Why not make a 'simplified' tool that just allows good formatting of the paragraphs and simple numbering. Forgive this, but WordPerfect 5.1 or 5.2 for DOS had this absolutely NAILED and was about as easy as a DOS program could be. It worked EVERY TIME, unlike Word. How can we be moving backwards so fast 20 years after this problem was already solved?
Try creating a numbering scheme where level 1 is unnumbered, e.g.
1. level 2 - first para in list
2. level 2 another para in list
Heading (this is level 1 with no number attached)
1. level 2 - new list para (will restart numbering on its own after use of level 1)
Something in Word 2010's styles continues to create problems with proliferating "Char" additions to style names. Various forum discussions seem to blame the linked styles "feature": it appears that it cannot be turned off for built-in style names (i.e. so Body Text will be a linked style whether you want it to be or not).
I have been trying to eliminate these rogue "styles" using means that worked just fine in Word 2003 (Find and Replace; choosing delete from the Styles dialog; Organizer; etc.) but NOTHING seems to work in Word 2010. The "Char" styles don't show in the Styles dialog BUT they do appear if you use the F&R dialog to find a named style -- and if the document is opened in an earlier version of Word (Win or Mac), the rogue styles are in the list.

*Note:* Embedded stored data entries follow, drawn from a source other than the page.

Trehalose biosynthesis, D-glucose-1P => trehalose (module M00565, complete in this genome):
Step 1: D-Glucose 1-phosphate <=> ADP-glucose. ATP + D-Glucose 1-phosphate <=> Diphosphate + ADP-glucose (R00948, EC 2.7.7.27). Catalysed by glucose-1-phosphate adenylyltransferase: HCG51_24015.
Step 2: ADP-glucose <=> Amylose. ADP-glucose + Amylose <=> ADP + Amylose (R02421, EC 2.4.1.21). Catalysed by starch synthase: glgA (HCG51_13280), glgA (HCG51_16820).
Step 3: Amylose <=> Starch (R02110, EC 2.4.1.18). Catalysed by 1,4-alpha-glucan branching enzyme: HCG51_07235, glgB (HCG51_14850); 1,4-alpha-glucan branching enzyme: HCG51_04965.
Step 4: Starch <=> Maltodextrin. Starch + n H2O <=> (n+1) Maltodextrin (R11261, EC 3.2.1.68). Catalysed by isoamylase: glgX (HCG51_23270).
Step 5: Maltodextrin <=> 1-alpha-D-[(1->4)-alpha-D-Glucosyl](n-1)-alpha-D-glucopyranoside (R01824, EC 5.4.99.15). Catalysed by (1->4)-alpha-D-glucan 1-alpha-D-glucosylmutase: treY (HCG51_00150).
Step 6: 1-alpha-D-[(1->4)-alpha-D-Glucosyl](n-1)-alpha-D-glucopyranoside <=> alpha,alpha-Trehalose. 1-alpha-D-[(1->4)-alpha-D-Glucosyl](n-1)-alpha-D-glucopyranoside + H2O <=> alpha,alpha-Trehalose + Maltodextrin (R11256, EC 3.2.1.141). Catalysed by maltooligosyltrehalose trehalohydrolase: treZ (HCG51_00155).

Ornithine-ammonia cycle (module M00978, complete in this genome):
Step 1: Ammonia <=> L-Glutamine. ATP + L-Glutamate + Ammonia <=> ADP + Orthophosphate + L-Glutamine (R00253, EC 6.3.1.2). Catalysed by glutamine synthetase: glnA (HCG51_01740), HCG51_29485.
Step 2: L-Glutamine <=> Carbamoyl phosphate. 2 ATP + L-Glutamine + HCO3- + H2O <=> 2 ADP + Orthophosphate + L-Glutamate + Carbamoyl phosphate (R00575, EC 6.3.5.5). Catalysed by carbamoyl-phosphate synthase large subunit: carB (HCG51_13620); carbamoyl-phosphate synthase small subunit: carA (HCG51_26450).
Step 3: Carbamoyl phosphate <=> L-Citrulline. Carbamoyl phosphate + L-Ornithine <=> Orthophosphate + L-Citrulline (R01398, EC 2.1.3.3). Catalysed by ornithine carbamoyltransferase: argF (HCG51_33350).
Step 4: L-Citrulline <=> N-(L-Arginino)succinate. ATP + L-Citrulline + L-Aspartate <=> AMP + Diphosphate + N-(L-Arginino)succinate (R01954, EC 6.3.4.5). Catalysed by argininosuccinate synthase: HCG51_22790.
Step 5: N-(L-Arginino)succinate <=> L-Arginine. N-(L-Arginino)succinate <=> Fumarate + L-Arginine (R01086, EC 4.3.2.1). Catalysed by argininosuccinate lyase: argH (HCG51_13790).
Step 6: L-Arginine <=> CO2 + Ammonia. L-Arginine + 2 H2O <=> L-Ornithine + CO2 + 2 Ammonia (R13308, EC 3.5.3.27). Catalysed by arginine dihydrolase / ornithine cyclodeaminase: HCG51_21760.

Leucine biosynthesis, 2-oxoisovalerate => 2-oxoisocaproate (module M00432, complete in this genome):
Step 1: 3-Methyl-2-oxobutanoic acid + Acetyl-CoA <=> alpha-Isopropylmalate. alpha-Isopropylmalate + CoA <=> Acetyl-CoA + 3-Methyl-2-oxobutanoic acid + H2O (R01213, EC 2.3.3.13). Catalysed by 2-isopropylmalate synthase: HCG51_07800, cimA (HCG51_26115).
Step 2: alpha-Isopropylmalate <=> (2R,3S)-3-Isopropylmalate. alpha-Isopropylmalate <=> 2-Isopropylmaleate + H2O (R03968, EC 4.2.1.33). Catalysed by 3-isopropylmalate/(R)-2-methylmalate dehydratase large subunit: leuC (HCG51_06900); 3-isopropylmalate/(R)-2-methylmalate dehydratase small subunit: leuD (HCG51_06895). Then: (2R,3S)-3-Isopropylmalate <=> 2-Isopropylmaleate + H2O (R04001, EC 4.2.1.33). Catalysed by 3-isopropylmalate/(R)-2-methylmalate dehydratase large subunit: leuC; 3-isopropylmalate/(R)-2-methylmalate dehydratase small subunit: leuD.
Step 3: (2R,3S)-3-Isopropylmalate => 4-Methyl-2-oxopentanoate. (2R,3S)-3-Isopropylmalate + NAD+ <=> (2S)-2-Isopropyl-3-oxosuccinate + NADH + H+ (R04426, EC 1.1.1.85). Catalysed by 3-isopropylmalate dehydrogenase: leuB (HCG51_02480). Then: 4-Methyl-2-oxopentanoate + CO2 <=> (2S)-2-Isopropyl-3-oxosuccinate (R01652). Non-enzymatic.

Surely there must be some way to get rid of these!
The problem is not Word's styles as such but a option to "keep track of formatting" that creates a new Char style every time you apply direct formatting to text that has a style applied. So, if I bold some text in a paragraph styled "body text" Word creates a style called "Body text char".
This "feature" allows people to identify where direct formatting is applied, presumably so that inconsistencies can be detected and strict styles applied. This drives me nuts.
If it is unhelpful to you simply go to File-Options-Advanced and look for the "keep track of formatting" checkbox - UNtick that box and the proliferation of "char" styles will cease. Of course that does not help you with existing documents that are full of dross, bat at least it halts further frustration.
Unchecking this option is the first thing I do when installing Word.
Like mycircular file I am totally frustrated that you would fix something that wasn't broken and then spend 1500 words to not explain it. I used outlines pretty extensively for years. I can no longer use them because they simply do not work. I have spent hours trying various possible methods to get it to do what it used to do and reading blogs, none of which has helped. I want to do 2 simple things. I want to hit a keystroke to take move up a level in the outline (used to be [CTRL-TAB]. It now longer works. Second, when I hit tab to take me down a level I want the foolish thing to indent. I now need someone to help me with these issues and do it in les than 1500 words and without technical jargon.
Please help
I need to know how to mix my numbering styles. Lawyers do not tend to follow "standard" numbering schemes and I am going nuts trying to force it to happen. I need "Article I" (roman numeral), then I need the paragraphs underneath to be 1.1; 1.1.1; i), a). As you can see, this totally unconventional. Once I define my Article I, when I "add level one" to the the second level I end up with I.1....then when I add Article II, the paragraph below is also I.1. This is my major frustration with Word in general...I want to design the document, I do not need you thinking for me!
This is fascinating. As with other Office issues, I only found this "string of expertise" after several other unsuccessful attempts to find the particular problem addressed anywhere on the countless different MS support forums/guides/blogs what have you. This is a very thorough explanation of why the styling problems with numbers and lists are so pervasive in Word. Now that I know what is going on, I realize that a practical solution is virtually impossible to affect by someone who just want to style a document, in a logical way. I guess that is better than thinking I am missing something.